Automatic Gainsay wrote:"Paraphonic" is a term that has to do with articulation... not a term that has to do with how many notes a synth can generate. A "paraphonic" synthesizer is one where all of the notes generated... from 1 to 1,000,000... go through a single filter and VCA combination. That's it. That is what "paraphonic" means. It's just more noticeable when you're trying to articulate polyphonic passages.
I think you need to do more research on the term "Paraphonic" and where it originated.

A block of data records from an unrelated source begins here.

Multi-process regulation > RAM (Regulation of Ace2 and Morphogenesis) signalling > scaffold component (MO25)
Saccharum spontaneum, MapMan bin assignment (PLAZA 5.0)

Identifier: 27.12.4
Parent terms: is a Multi-process regulation > RAM (Regulation of Ace2 and Morphogenesis) signalling

Genes assigned to this bin (11):
- Sspon.01G0004080-1A
- Sspon.01G0004080-2D
- Sspon.01G0010250-1A
- Sspon.01G0010250-1P
- Sspon.01G0010250-2C
- Sspon.01G0010250-3D
- Sspon.02G0002100-1A
- Sspon.02G0002100-2B
- Sspon.02G0002100-3C
- Sspon.02G0047390-1C
- Sspon.02G0047390-2D
orange1.1g025092m.g, orange1.1g025205m.g, orange1.1g025429m.g, orange1.1g025442m.g, orange1.1g025479m.g, orange1.1g025540m.g, orange1.1g025569m.g, orange1.1g025681m.g, orange1.1g025929m.g, orange1.1g025990m.g, orange1.1g026212m.g, orange1.1g026214m.g, orange1.1g026346m.g, orange1.1g026416m.g, orange1.1g026573m.g, orange1.1g026606m.g, orange1.1g026696m.g, orange1.1g026721m.g, orange1.1g026771m.g, orange1.1g026871m.g, orange1.1g026949m.g, orange1.1g026987m.g, orange1.1g027072m.g, orange1.1g027214m.g, orange1.1g027239m.g,
orange1.1g027529m.g, orange1.1g027567m.g, orange1.1g027662m.g, orange1.1g027680m.g, orange1.1g027699m.g, orange1.1g027751m.g, orange1.1g027763m.g, orange1.1g027771m.g, orange1.1g027908m.g, orange1.1g028060m.g, orange1.1g028066m.g, orange1.1g028106m.g, orange1.1g028123m.g, orange1.1g028130m.g, orange1.1g028133m.g, orange1.1g028138m.g, orange1.1g028291m.g, orange1.1g028363m.g, orange1.1g028369m.g, orange1.1g028442m.g, orange1.1g028568m.g, orange1.1g028601m.g, orange1.1g028735m.g, orange1.1g028749m.g, orange1.1g028792m.g,
orange1.1g028863m.g, orange1.1g028924m.g, orange1.1g029068m.g, orange1.1g029127m.g, orange1.1g029191m.g, orange1.1g029360m.g, orange1.1g029378m.g, orange1.1g029397m.g, orange1.1g029400m.g, orange1.1g029496m.g, orange1.1g029550m.g, orange1.1g029608m.g, orange1.1g029693m.g, orange1.1g029778m.g, orange1.1g029885m.g, orange1.1g029982m.g, orange1.1g030025m.g, orange1.1g030069m.g, orange1.1g030351m.g, orange1.1g030409m.g, orange1.1g030421m.g, orange1.1g030668m.g, orange1.1g030717m.g, orange1.1g030766m.g, orange1.1g030768m.g,
orange1.1g030902m.g, orange1.1g030941m.g, orange1.1g030957m.g, orange1.1g030972m.g, orange1.1g031031m.g, orange1.1g031281m.g, orange1.1g031305m.g, orange1.1g031389m.g, orange1.1g031432m.g, orange1.1g031460m.g, orange1.1g031564m.g, orange1.1g031575m.g, orange1.1g031636m.g, orange1.1g031786m.g, orange1.1g031790m.g, orange1.1g031795m.g, orange1.1g031851m.g, orange1.1g031883m.g, orange1.1g031895m.g, orange1.1g031898m.g, orange1.1g031916m.g, orange1.1g031973m.g, orange1.1g031982m.g, orange1.1g032000m.g, orange1.1g032151m.g,
orange1.1g032207m.g, orange1.1g032230m.g, orange1.1g032245m.g, orange1.1g032498m.g, orange1.1g032553m.g, orange1.1g032600m.g, orange1.1g032658m.g, orange1.1g032691m.g, orange1.1g032693m.g, orange1.1g032804m.g, orange1.1g032876m.g, orange1.1g033034m.g, orange1.1g033065m.g, orange1.1g033116m.g, orange1.1g033250m.g, orange1.1g033266m.g, orange1.1g033270m.g, orange1.1g033511m.g, orange1.1g033540m.g, orange1.1g033663m.g, orange1.1g033711m.g, orange1.1g033729m.g, orange1.1g033750m.g, orange1.1g033761m.g, orange1.1g033826m.g,
orange1.1g033932m.g, orange1.1g033954m.g, orange1.1g034032m.g, orange1.1g034143m.g, orange1.1g034154m.g, orange1.1g034225m.g, orange1.1g034299m.g, orange1.1g034302m.g, orange1.1g034342m.g, orange1.1g034361m.g, orange1.1g034381m.g, orange1.1g034402m.g, orange1.1g034447m.g, orange1.1g034455m.g, orange1.1g034458m.g, orange1.1g034486m.g, orange1.1g034519m.g, orange1.1g034643m.g, orange1.1g034689m.g, orange1.1g034703m.g, orange1.1g034732m.g, orange1.1g034737m.g, orange1.1g034758m.g, orange1.1g034965m.g, orange1.1g034971m.g,
orange1.1g034995m.g, orange1.1g035081m.g, orange1.1g035099m.g, orange1.1g035111m.g, orange1.1g035181m.g, orange1.1g035226m.g, orange1.1g035248m.g, orange1.1g035258m.g, orange1.1g035282m.g, orange1.1g035305m.g, orange1.1g035312m.g, orange1.1g035446m.g, orange1.1g035449m.g, orange1.1g035451m.g, orange1.1g035457m.g, orange1.1g035461m.g, orange1.1g035497m.g, orange1.1g035524m.g, orange1.1g035597m.g, orange1.1g035690m.g, orange1.1g035710m.g, orange1.1g035737m.g, orange1.1g035748m.g, orange1.1g035838m.g, orange1.1g035911m.g,
orange1.1g036017m.g, orange1.1g036021m.g, orange1.1g036022m.g, orange1.1g036108m.g, orange1.1g036308m.g, orange1.1g036337m.g, orange1.1g036472m.g, orange1.1g036497m.g, orange1.1g036539m.g, orange1.1g036610m.g, orange1.1g036611m.g, orange1.1g036628m.g, orange1.1g036675m.g, orange1.1g036779m.g, orange1.1g036913m.g, orange1.1g036972m.g, orange1.1g037006m.g, orange1.1g037195m.g, orange1.1g037216m.g, orange1.1g037230m.g, orange1.1g037256m.g, orange1.1g037279m.g, orange1.1g037368m.g, orange1.1g037385m.g, orange1.1g037399m.g,
orange1.1g037423m.g, orange1.1g037435m.g, orange1.1g037441m.g, orange1.1g037743m.g, orange1.1g037825m.g, orange1.1g037901m.g, orange1.1g037936m.g, orange1.1g038005m.g, orange1.1g038048m.g, orange1.1g038087m.g, orange1.1g038180m.g, orange1.1g038211m.g, orange1.1g038247m.g, orange1.1g038285m.g, orange1.1g038311m.g, orange1.1g038397m.g, orange1.1g038489m.g, orange1.1g038502m.g, orange1.1g038572m.g, orange1.1g038606m.g, orange1.1g038638m.g, orange1.1g038646m.g, orange1.1g038722m.g, orange1.1g038738m.g, orange1.1g038745m.g,
orange1.1g038791m.g, orange1.1g038806m.g, orange1.1g038837m.g, orange1.1g038910m.g, orange1.1g038981m.g, orange1.1g038992m.g, orange1.1g039015m.g, orange1.1g039017m.g, orange1.1g039096m.g, orange1.1g039104m.g, orange1.1g039199m.g, orange1.1g039237m.g, orange1.1g039242m.g, orange1.1g039408m.g, orange1.1g039518m.g, orange1.1g039524m.g, orange1.1g039538m.g, orange1.1g039568m.g, orange1.1g039571m.g, orange1.1g039606m.g, orange1.1g039692m.g, orange1.1g039695m.g, orange1.1g039714m.g, orange1.1g039913m.g, orange1.1g039926m.g,
orange1.1g039990m.g, orange1.1g040029m.g, orange1.1g040143m.g, orange1.1g040164m.g, orange1.1g040208m.g, orange1.1g040353m.g, orange1.1g040357m.g, orange1.1g040541m.g, orange1.1g040581m.g, orange1.1g040619m.g, orange1.1g040959m.g, orange1.1g040993m.g, orange1.1g041129m.g, orange1.1g041282m.g, orange1.1g041298m.g, orange1.1g041368m.g, orange1.1g041508m.g, orange1.1g041539m.g, orange1.1g041543m.g, orange1.1g041609m.g, orange1.1g041658m.g, orange1.1g041780m.g, orange1.1g041781m.g, orange1.1g041782m.g, orange1.1g041992m.g,
orange1.1g041994m.g, orange1.1g042013m.g, orange1.1g042035m.g, orange1.1g042091m.g, orange1.1g042209m.g, orange1.1g042294m.g, orange1.1g042324m.g, orange1.1g042326m.g, orange1.1g042342m.g, orange1.1g042477m.g, orange1.1g042560m.g, orange1.1g042565m.g, orange1.1g042612m.g, orange1.1g042625m.g, orange1.1g042835m.g, orange1.1g042888m.g, orange1.1g042905m.g, orange1.1g042954m.g, orange1.1g042999m.g, orange1.1g043016m.g, orange1.1g043025m.g, orange1.1g043165m.g, orange1.1g043205m.g, orange1.1g043339m.g, orange1.1g043340m.g,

Paraphonic is a Roland created name they put on models back in 1977/78. Just like the made up name "Compuphonic", Roland put the "Paraphonic" label on synthesizers that were able to produce what we would call today "Multi-layered". Two such models were the GS/GR-500 Paraphonic Guitar Synthesizer and the RS-505 Paraphonic keyboard. The prefix "para" in english means along side or side by side, like paramedic or paralegal. Roland seemed to have the same idea or intent with using the term describing synthesizers that were capable of producing more than one tone with each key press or string pluck.
Roland describes the GR/GS-500 Paraphonic Guitar Synthesizer as:
"A paraphonic system comprising five sections: guitar, polyensemble, bass, solo melody and external synthesizer. They can be played simultaneously thereby producing sounds in unique modes."
The Roland Paraphonic 505 is similar in that it is capable of playing seperate layered tones simultaneously, string section, synthesizer section and bass. It could even play splits or different tones side by side.
This is where I see the confusion. Many of those similar type stringers could be lumped into the Paraphonic definition as many of these machines could indeed play layered tones. The Moog Opus 3 has three sections, organ, strings and brass that could also be played simultaneously. And likewise the ARP Omni I/II had similar paraphonic capabilities. This all happened in those late 70's when a layered synth/organ was all the rage.
Enter the 80's and polyphonic and MIDI took over. With MIDI came the first true "Multi-timbral" synths. Those paraphonic mulit-layered dinosaurs were long forgotten along with many great monophonic synthesizers.
By the late 90's these vintage machines were becoming popular again, with many rediscovering them. Enter in the internet of the late 90's and an SOS article claiming that "Paraphonic" now means only having one filter or one VCA, and that is how misinformation is spread. In the late 70's when these were made it did not refer to that at all. And it was a Roland term. But language is an ever changing/morphing thing. But I think the original meaning holds up better than one given where a single filter, VCA, or EG makes a synth paraphonic. By that definition my Korg PS-3100 would be paraphonic because the 12 oscillators, 48 VCF/VCA's bottle neck through a single voltage controlled resonator filter with a single VCA and single envelope. In the 70's, "Paraphonic" was Roland's way of saying mulit-layered sound. Look it up!